When This Anti-Vaccine Image Went Viral, a Medical Expert Responded — and it Was Amazing

Impact

When an anti-vaccination Tumblr user posted this ill-informed image circling scary-looking words on the box of a dose of flu vaccine with the caption "DO NOT GIVE OR GET ANY VACCINATIONS FOR YOURSELF OR  YOUR KIDS………..", someone who actually understood medical terminology and how vaccines work responded. And it was glorious.

Below is the full post from Tumblr user blu-toth, who claims to be a home health care worker (later confirmed by PolicyMic):

Ok, lets break this down nice and simple.Formaldehyde is from the purification of the vaccine. 99.9% of which is removed. The reason it doesn't give a dosage is the ammount is so minuscule that it can't be measured without going into picograms. That's one trillionth of a gram. You breathe in more formaldehyde by driving down a busy road than in a vaccine.Thimerosal is NOT elemental mercury, It is a molecular compound made up of carbon, hydrogen, mercury, sodium, oxygen, and sulfur. This is used as a preservative for the vaccine. Thimerosal is used in a variety of other things, like tattoo ink, facial creams, nasal sprays. It's toxic to humans only in fairly large quantities but highly toxic to aquatic born organisms like infectious bacteria. In short, it makes sure you don't get salmonella from a stray bacteria from the chicken embryos.A little simple math and we find out that 25 mcg = 0.00003 ml and a little more math we find that 0.00003 ml is 0.00006% of 5 ml. Let me put this another way. By the age of 5, an American child weighs about 50-55lbs and their body contains 55 mcg of Uranium. I don't see any kids running around with radiation sickness, so I think they're safe with a preservative in them.

Dang.

What's wrong with these people? Vaccines remain incredibly safe, despite the anti-vaccination movement's poorly informed, ill-founded ramblings. But nothing, not even hard scientific data or the complete eradication of diseases like polio in India, can change anti-vaxxers' minds. One side has a near-monopoly on scientific evidence and proven results, while the other has nothing more than paranoia and overblown claims of risks. So why has the anti-vaccination movement gotten widespread enough to endanger public health?

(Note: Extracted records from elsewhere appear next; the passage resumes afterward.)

Glycerophospholipid metabolism in Streptococcus iniae
Subsystem of KBase model GCF_000831485.1, a genome-scale metabolic model of Streptococcus iniae. It holds 45 reactions and 10 genes.
The model file names no subsystems; reactions are grouped by the subsystem or pathway that their identifiers have in BiGG, VMH, KEGG or MetaCyc.

- ATP + 1,2-Diacyl-sn-glycerol ditetradec-7-enoyl ⇌ ADP + 1,2-ditetradec-7-enoyl-sn-glycerol 3-phosphate in the cytosol. diacylglycerol kinase (n-C14:1) (EC 2.7.1.107), encoded by SI82_RS06985.
- CTP + 1,2-ditetradec-7-enoyl-sn-glycerol 3-phosphate ⇌ PPi + H+ + CDP-1,2-ditetradec-7-enoylglycerol in the cytosol. CDP-diacylglycerol synthetase (n-C14:1) (EC 2.7.7.41), encoded by SI82_RS01730.
- Glycerol-3-phosphate + CDP-1,2-ditetradec-7-enoylglycerol ⇌ CMP + Phosphatidylglycerophosphate ditetradec-7-enoyl in the cytosol. Phosphatidylglycerol synthase (n-C14:1) (EC 2.7.8.5), encoded by pgsA [SI82_RS10055].
- H2O + Glycerophosphoglycerol → H+ + Glycerol-3-phosphate + Glycerol in the cytosol. Glycerophosphodiester phosphodiesterase (Glycerophosphoglycerol) (EC 3.1.4.46), encoded by SI82_RS06315 and SI82_RS03580.
- O2 + Glycerol-3-phosphate → H2O2 + Glycerone-phosphate in the cytosol. sn-Glycerol-3-phosphate:oxygen 2-oxidoreductase (EC 1.1.3.21), encoded by glpO [SI82_RS08050].
- NADP + Glycerol-3-phosphate ⇌ NADPH + H+ + Glycerone-phosphate in the cytosol. sn-Glycerol-3-phosphate:NADP+ 2-oxidoreductase (EC 1.1.1.94), encoded by SI82_RS09345.
- NAD + Glycerol-3-phosphate ⇌ NADH + H+ + Glycerone-phosphate in the cytosol. sn-Glycerol-3-phosphate:NAD+ 2-oxidoreductase (EC 1.1.1.8, 1.1.1.94), encoded by SI82_RS09345.
- H+ + Glycerol-3-phosphate + Octadecanoyl-ACP → ACP + 1-octadecanoyl-sn-glycerol 3-phosphate in the cytosol. glycerol-3-phosphate acyltransferase (C18:0) (EC 2.3.1.15), encoded by plsY [SI82_RS04370] and plsX [SI82_RS00270].
- 2 H+ + Octadecanoyl-ACP + 1-octadecanoyl-sn-glycerol 3-phosphate → ACP + 1,2-dioctadecanoyl-sn-glycerol 3-phosphate in the cytosol. 1-octadecanoyl-sn-glycerol 3-phosphate O-acyltransferase (n-C18:0) (EC 2.3.1.51), encoded by SI82_RS03195.
- CTP + 1,2-dioctadecanoyl-sn-glycerol 3-phosphate ⇌ PPi + H+ + CDP-1,2-dioctadecanoylglycerol in the cytosol. CDP-diacylglycerol synthetase (n-C18:0) (EC 2.7.7.41), encoded by SI82_RS01730.
- Glycerol-3-phosphate + CDP-1,2-dioctadecanoylglycerol ⇌ CMP + Phosphatidylglycerophosphate dioctadecanoyl in the cytosol. Phosphatidylglycerol synthase (n-C18:0) (EC 2.7.8.5), encoded by pgsA [SI82_RS10055].
- H2O + Phosphatidylglycerophosphate dioctadecanoyl → Phosphate + H+ + Phosphatidylglycerol dioctadecanoyl in the cytosol. phosphatidylglycerol phosphate phosphatase (n-C18:0) (EC 3.1.3.27), no gene assigned.
- L-Serine + CDP-1,2-dioctadecanoylglycerol → CMP + 2 H+ + phosphatidylserine dioctadecanoyl in the cytosol. Phosphatidylserine syntase (n-C18:0) (EC 2.7.8.8), no gene assigned.
- 2 H+ + phosphatidylserine dioctadecanoyl → CO2 + phosphatidylethanolamine dioctadecanoyl in the cytosol. Phosphatidylserine decarboxylase (n-C18:0) (EC 4.1.1.65), no gene assigned.
- ATP + 1,2-Diacyl-sn-glycerol dioctadecanoyl ⇌ ADP + 1,2-dioctadecanoyl-sn-glycerol 3-phosphate in the cytosol. diacylglycerol kinase (n-C18:0) (EC 2.7.1.107), encoded by SI82_RS06985.
- Glycerol-3-phosphate + CDP-1,2-dihexadecanoylglycerol ⇌ CMP + Phosphatidylglycerophosphate dihexadecanoyl in the cytosol. Phosphatidylglycerol synthase (n-C16:0) (EC 2.7.8.5), encoded by pgsA [SI82_RS10055].
- Glycerol-3-phosphate + CDP-1,2-dioctadec-11-enoylglycerol ⇌ CMP + Phosphatidylglycerophosphate dioctadec-11-enoyl in the cytosol. Phosphatidylglycerol synthase (n-C18:1) (EC 2.7.8.5), encoded by pgsA [SI82_RS10055].
- Glycerol-3-phosphate + Dodecanoyl-ACP → ACP + 1-dodecanoyl-sn-glycerol 3-phosphate in the cytosol. glycerol-3-phosphate acyltransferase (C12:0) (EC 2.3.1.15), encoded by plsY [SI82_RS04370] and plsX [SI82_RS00270].
- H+ + Dodecanoyl-ACP + 1-dodecanoyl-sn-glycerol 3-phosphate → ACP + 1,2-didodecanoyl-sn-glycerol 3-phosphate in the cytosol. 1-tetradecanoyl-sn-glycerol 3-phosphate O-acyltransferase (n-C12:0) (EC 2.3.1.51), encoded by SI82_RS03195.
- CTP + 1,2-didodecanoyl-sn-glycerol 3-phosphate ⇌ PPi + H+ + CDP-1,2-didodecanoylglycerol in the cytosol. CDP-diacylglycerol synthetase (n-C12:0) (EC 2.7.7.41), encoded by SI82_RS01730.
- Glycerol-3-phosphate + CDP-1,2-didodecanoylglycerol ⇌ CMP + Phosphatidylglycerophosphate didodecanoyl in the cytosol. Phosphatidylglycerol synthase (n-C12:0) (EC 2.7.8.5), encoded by pgsA [SI82_RS10055].
- ATP + 1,2-Diacyl-sn-glycerol didodecanoyl ⇌ ADP + 1,2-didodecanoyl-sn-glycerol 3-phosphate in the cytosol. diacylglycerol kinase (n-C12:0) (EC 2.7.1.107), encoded by SI82_RS06985.
- Glycerol-3-phosphate + Myristoyl-ACP → ACP + 1-tetradecanoyl-sn-glycerol 3-phosphate in the cytosol. glycerol-3-phosphate acyltransferase (C14:0) (EC 2.3.1.15), encoded by plsY [SI82_RS04370] and plsX [SI82_RS00270].
- H+ + Myristoyl-ACP + 1-tetradecanoyl-sn-glycerol 3-phosphate → ACP + 1,2-ditetradecanoyl-sn-glycerol 3-phosphate in the cytosol. 1-tetradecanoyl-sn-glycerol 3-phosphate O-acyltransferase (n-C14:0) (EC 2.3.1.51), encoded by SI82_RS03195.
- CTP + 1,2-ditetradecanoyl-sn-glycerol 3-phosphate ⇌ PPi + H+ + CDP-1,2-ditetradecanoylglycerol in the cytosol. CDP-diacylglycerol synthetase (n-C14:0) (EC 2.7.7.41), encoded by SI82_RS01730.
- Glycerol-3-phosphate + CDP-1,2-ditetradecanoylglycerol ⇌ CMP + Phosphatidylglycerophosphate ditetradecanoyl in the cytosol. Phosphatidylglycerol synthase (n-C14:0) (EC 2.7.8.5), encoded by pgsA [SI82_RS10055].
- ATP + 1,2-Diacyl-sn-glycerol ditetradecanoyl ⇌ ADP + 1,2-ditetradecanoyl-sn-glycerol 3-phosphate in the cytosol. diacylglycerol kinase (n-C14:0) (EC 2.7.1.107), encoded by SI82_RS06985.
- 2 H+ + Glycerol-3-phosphate + Octadecenoyl-ACP → ACP + 1-octadec-11-enoyl-sn-glycerol 3-phosphate in the cytosol. glycerol-3-phosphate acyltransferase (C18:1) (EC 2.3.1.15), encoded by plsY [SI82_RS04370] and plsX [SI82_RS00270].
- H+ + Octadecenoyl-ACP + 1-octadec-11-enoyl-sn-glycerol 3-phosphate → ACP + 1,2-dioctadec-11-enoyl-sn-glycerol 3-phosphate in the cytosol. 1-octadec-7-enoyl-sn-glycerol 3-phosphate O-acyltransferase (n-C18:1) (EC 2.3.1.51), encoded by SI82_RS03195.
- ATP + 1,2-Diacyl-sn-glycerol dioctadec-11-enoyl ⇌ ADP + 1,2-dioctadec-11-enoyl-sn-glycerol 3-phosphate in the cytosol. diacylglycerol kinase (n-C18:1) (EC 2.7.1.107), encoded by SI82_RS06985.
- CTP + 1,2-dioctadec-11-enoyl-sn-glycerol 3-phosphate ⇌ PPi + H+ + CDP-1,2-dioctadec-11-enoylglycerol in the cytosol. CDP-diacylglycerol synthetase (n-C18:1) (EC 2.7.7.41), encoded by SI82_RS01730.
- 2 H+ + Glycerol-3-phosphate + Tetradecenoyl-ACP → ACP + 1-tetradec-7-enoyl-sn-glycerol 3-phosphate in the cytosol. glycerol-3-phosphate acyltransferase (C14:1) (EC 2.3.1.15), encoded by plsY [SI82_RS04370] and plsX [SI82_RS00270].
- H+ + Tetradecenoyl-ACP + 1-tetradec-7-enoyl-sn-glycerol 3-phosphate → ACP + 1,2-ditetradec-7-enoyl-sn-glycerol 3-phosphate in the cytosol. 1-tetradec-7-enoyl-sn-glycerol 3-phosphate O-acyltransferase (n-C14:1) (EC 2.3.1.51), encoded by SI82_RS03195.
- 2 H+ + Glycerol-3-phosphate + Hexadecenoyl-ACP → ACP + 1-hexadec-9-enoyl-sn-glycerol 3-phosphate in the cytosol. glycerol-3-phosphate acyltransferase (C16:1) (EC 2.3.1.15), encoded by plsY [SI82_RS04370] and plsX [SI82_RS00270].
- H+ + Hexadecenoyl-ACP + 1-hexadec-9-enoyl-sn-glycerol 3-phosphate → ACP + 1,2-dihexadec-9-enoyl-sn-glycerol 3-phosphate in the cytosol. 1-hexadec-7-enoyl-sn-glycerol 3-phosphate O-acyltransferase (n-C16:1) (EC 2.3.1.51), encoded by SI82_RS03195.
- CTP + 1,2-dihexadec-9-enoyl-sn-glycerol 3-phosphate ⇌ PPi + H+ + CDP-1,2-dihexadec-9-enoylglycerol in the cytosol. CDP-diacylglycerol synthetase (n-C16:1) (EC 2.7.7.41), encoded by SI82_RS01730.
- Glycerol-3-phosphate + CDP-1,2-dihexadec-9-enoylglycerol ⇌ CMP + Phosphatidylglycerophosphate dihexadec-9-enoyl in the cytosol. Phosphatidylglycerol synthase (n-C16:1) (EC 2.7.8.5), encoded by pgsA [SI82_RS10055].
- ATP + 1,2-Diacyl-sn-glycerol dihexadec-9-enoyl ⇌ ADP + 1,2-dihexadec-9-enoyl-sn-glycerol 3-phosphate in the cytosol. diacylglycerol kinase (n-C16:1) (EC 2.7.1.107), encoded by SI82_RS06985.
- 2 H+ + Glycerol-3-phosphate + Palmitoyl-ACP → ACP + 1-hexadecanoyl-sn-glycerol 3-phosphate in the cytosol. glycerol-3-phosphate acyltransferase (C16:0) (EC 2.3.1.15), encoded by plsY [SI82_RS04370] and plsX [SI82_RS00270].
- H+ + Palmitoyl-ACP + 1-hexadecanoyl-sn-glycerol 3-phosphate → ACP + 1,2-dihexadecanoyl-sn-glycerol 3-phosphate in the cytosol. 1-hexadecanoyl-sn-glycerol 3-phosphate O-acyltransferase (n-C16:0) (EC 2.3.1.51), encoded by SI82_RS03195.
- ATP + 1,2-Diacyl-sn-glycerol dihexadecanoyl ⇌ ADP + 1,2-dihexadecanoyl-sn-glycerol 3-phosphate in the cytosol. diacylglycerol kinase (n-C16:0) (EC 2.7.1.107), encoded by SI82_RS06985.
- CTP + 1,2-dihexadecanoyl-sn-glycerol 3-phosphate ⇌ PPi + H+ + CDP-1,2-dihexadecanoylglycerol in the cytosol. CDP-diacylglycerol synthetase (n-C16:0) (EC 2.7.7.41), encoded by SI82_RS01730.
- CTP + Glycerol-3-phosphate → PPi + CDPglycerol in the cytosol. CTP:sn-glycerol-3-phosphate cytidylyltransferase (EC 2.7.7.39), no gene assigned.
- H2O + Glycerophosphocholine → H+ + Glycerol-3-phosphate + Choline in the cytosol. sn-Glycero-3-phosphocholine glycerophosphohydrolase (EC 3.1.4.2, 3.1.4.46), encoded by SI82_RS06315 and SI82_RS03580.
- H2O + Glycerophosphoethanolamine → H+ + Glycerol-3-phosphate + Aminoethanol in the cytosol. sn-Glycero-3-phosphoethanolamine glycerophosphohydrolase (EC 3.1.4.2, 3.1.4.46), encoded by SI82_RS06315 and SI82_RS03580.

"You don't need to get every listener to believe that vaccines are actively dangerous," wrote the Washington Post's Alexandra Petra. "You just need to create an atmosphere that suggests there is room for doubt and debate. Then sit back and watch the vaccination rates drop."

Can we change their minds? And among those who are already anti-vaccination, it's incredibly difficult to get them to get them to vaccinate their kids.

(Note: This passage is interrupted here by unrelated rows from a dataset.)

## Ubiquinone biosynthesis, prokaryotes, chorismate (+ polyprenyl-PP) => ubiquinol (module M00117, complete in this genome)
(1) Chorismate <=> 4-Hydroxybenzoate. 4-Hydroxybenzoate + Pyruvate <=> Chorismate (R01302, EC 4.1.3.40). Catalysed by chorismate lyase: ubiC (PTET_a0873).
(2) 4-Hydroxybenzoate + all-trans-Polyprenyl diphosphate <=> 4-Hydroxy-3-polyprenylbenzoate. all-trans-Polyprenyl diphosphate + 4-Hydroxybenzoate <=> 4-Hydroxy-3-polyprenylbenzoate + Diphosphate (R05000, EC 2.5.1.39). Catalysed by 4-hydroxybenzoate polyprenyltransferase: ubiA (PTET_a0874).
(3) 4-Hydroxy-3-polyprenylbenzoate <=> 2-Polyprenylphenol. 2-Polyprenylphenol + CO2 <=> 4-Hydroxy-3-polyprenylbenzoate (R04985, EC 4.1.1.98). Catalysed by 4-hydroxy-3-polyprenylbenzoate decarboxylase: ubiD (PTET_a0117); flavin prenyltransferase: ubiX (PTET_a0887).
(4) 2-Polyprenylphenol <=> 2-Polyprenyl-6-hydroxyphenol. 2-Polyprenylphenol + NADPH + H+ + Oxygen <=> 2-Polyprenyl-6-hydroxyphenol + NADP+ + H2O (R08768, EC 1.14.13.240). Catalysed by 2-polyprenylphenol 6-hydroxylase: PTET_a0678.
(5) 2-Polyprenyl-6-hydroxyphenol <=> 2-Polyprenyl-6-methoxyphenol. 2-Polyprenyl-6-hydroxyphenol + S-Adenosyl-L-methionine <=> 2-Polyprenyl-6-methoxyphenol + S-Adenosyl-L-homocysteine (R08769, EC 2.1.1.222). Catalysed by 2-polyprenyl-6-hydroxyphenyl methylase / 3-demethylubiquinone-9 3-methyltransferase: ubiG (PTET_a1693).
(6) 2-Polyprenyl-6-methoxyphenol <=> 2-Methoxy-6-all-trans-polyprenyl-1,4-benzoquinol. 2-Polyprenyl-6-methoxyphenol + Oxygen <=> 2-Methoxy-6-all-trans-polyprenyl-1,4-benzoquinol + H2O (R12658, EC 1.14.13.-). Catalysed by 2-octaprenyl-6-methoxyphenol hydroxylase: ubiH (PTET_a0677).
(7) 2-Methoxy-6-all-trans-polyprenyl-1,4-benzoquinol <=> 5-Methoxy-2-methyl-3-(all-trans-polyprenyl)benzene-1,4-diol. S-Adenosyl-L-methionine + 2-Methoxy-6-all-trans-polyprenyl-1,4-benzoquinol <=> S-Adenosyl-L-homocysteine + 5-Methoxy-2-methyl-3-(all-trans-polyprenyl)benzene-1,4-diol (R09737, EC 2.1.1.201). Catalysed by demethylmenaquinone methyltransferase / 2-methoxy-6-polyprenyl-1,4-benzoquinol methylase: ubiE (PTET_a3420).
(8) 5-Methoxy-2-methyl-3-(all-trans-polyprenyl)benzene-1,4-diol <=> 3-Demethylubiquinol. 5-Methoxy-2-methyl-3-(all-trans-polyprenyl)benzene-1,4-diol + Reduced acceptor + Oxygen <=> 3-Demethylubiquinol + Acceptor + H2O (R12067, EC 1.14.99.60). Catalysed by 3-demethoxyubiquinol 3-hydroxylase: ubiF (PTET_a2262).
(9) 3-Demethylubiquinol <=> Ubiquinol. S-Adenosyl-L-methionine + 3-Demethylubiquinol <=> S-Adenosyl-L-homocysteine + Ubiquinol (R12657, EC 2.1.1.64). Catalysed by 2-polyprenyl-6-hydroxyphenyl methylase / 3-demethylubiquinone-9 3-methyltransferase: ubiG.
Pentose phosphate pathway (Pentose phosphate cycle) (module M00004, complete in this genome)
(1) beta-D-Glucose 6-phosphate <=> D-Glucono-1,5-lactone 6-phosphate. beta-D-Glucose 6-phosphate + NADP+ <=> D-Glucono-1,5-lactone 6-phosphate + NADPH + H+ (R02736, EC 1.1.1.363, 1.1.1.49). Catalysed by glucose-6-phosphate 1-dehydrogenase: G6PD (101042884); hexose-6-phosphate dehydrogenase: H6PD (101028058). Alternatively: beta-D-Glucose 6-phosphate + NAD+ <=> D-Glucono-1,5-lactone 6-phosphate + NADH + H+ (R10907, EC 1.1.1.363). Catalysed by glucose-6-phosphate 1-dehydrogenase: G6PD.
(2) D-Glucono-1,5-lactone 6-phosphate <=> 6-Phospho-D-gluconate. D-Glucono-1,5-lactone 6-phosphate + H2O <=> 6-Phospho-D-gluconate (R02035, EC 3.1.1.31). Catalysed by 6-phosphogluconolactonase: PGLS (101033245); hexose-6-phosphate dehydrogenase: H6PD.
(3) 6-Phospho-D-gluconate <=> D-Ribulose 5-phosphate. 6-Phospho-D-gluconate + NADP+ <=> D-Ribulose 5-phosphate + CO2 + NADPH + H+ (R01528, EC 1.1.1.44). Catalysed by 6-phosphogluconate dehydrogenase: PGD (101050003). Alternatively: 6-Phospho-D-gluconate + NAD+ <=> D-Ribulose 5-phosphate + CO2 + NADH + H+ (R10221, EC 1.1.1.343). Catalysed by 6-phosphogluconate dehydrogenase: PGD.
(4) D-Ribulose 5-phosphate <=> D-Xylulose 5-phosphate (R01529, EC 5.1.3.1). Catalysed by ribulose-phosphate 3-epimerase: RPE (101052870).
(5) From the product of step 3: D-Ribulose 5-phosphate <=> D-Ribose 5-phosphate. D-Ribose 5-phosphate <=> D-Ribulose 5-phosphate (R01056, EC 5.3.1.6). Catalysed by ribose 5-phosphate isomerase A: RPIA (101041204).
(6) D-Ribose 5-phosphate + D-Xylulose 5-phosphate <=> Sedoheptulose 7-phosphate + D-Glyceraldehyde 3-phosphate. Sedoheptulose 7-phosphate + D-Glyceraldehyde 3-phosphate <=> D-Ribose 5-phosphate + D-Xylulose 5-phosphate (R01641, EC 2.2.1.1). Catalysed by transketolase: TKTL1 (101038637), TKT (101044210), TKTL2 (101052874).
(7) Sedoheptulose 7-phosphate + D-Glyceraldehyde 3-phosphate <=> D-Erythrose 4-phosphate + D-Fructose 6-phosphate (R08575, EC 2.2.1.2). Catalysed by transaldolase: TALDO1 (101033669).
(8) D-Erythrose 4-phosphate + D-Xylulose 5-phosphate <=> D-Fructose 6-phosphate + D-Glyceraldehyde 3-phosphate. D-Fructose 6-phosphate + D-Glyceraldehyde 3-phosphate <=> D-Erythrose 4-phosphate + D-Xylulose 5-phosphate (R01067, EC 2.2.1.1). Catalysed by transketolase: TKTL1, TKT, TKTL2.
(9) D-Fructose 6-phosphate <=> alpha-D-Glucose 6-phosphate. alpha-D-Glucose 6-phosphate <=> D-Fructose 6-phosphate (R13199, EC 5.3.1.9). Catalysed by glucose-6-phosphate isomerase: GPI (101038160).
(10) alpha-D-Glucose 6-phosphate <=> beta-D-Glucose 6-phosphate (R02739, EC 5.3.1.9). Catalysed by glucose-6-phosphate isomerase: GPI.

"People think, 'what are they trying to convince me?'" explained Dr. Brendan Nyhan, who studied different methods of trying to sway anti-vaxxers' minds. "The 'don't worry, don't worry, everything is safe' approach is not often effective, because they think 'why are they trying so hard to reassure me that everything is safe?'"

Dan Kahan of Yale Law School's Cultural Cognition Project says that we shouldn't even give anti-vaxxers the luxury of comparing them to climate change deniers or other controversial topics, because doing so might create "cultural polarization over vaccine safety among diverse people who otherwise all agree that vaccine benefits are high and their risks low." In other words, don't drag issues we're already fighting about into this. Anti-vaxxers are a special brand of crank that don't need wider influence or other topics to latch onto.

Blu-toth's approach seems best: calmly explain the science and don't give an anti-vaxxer the luxury of debate.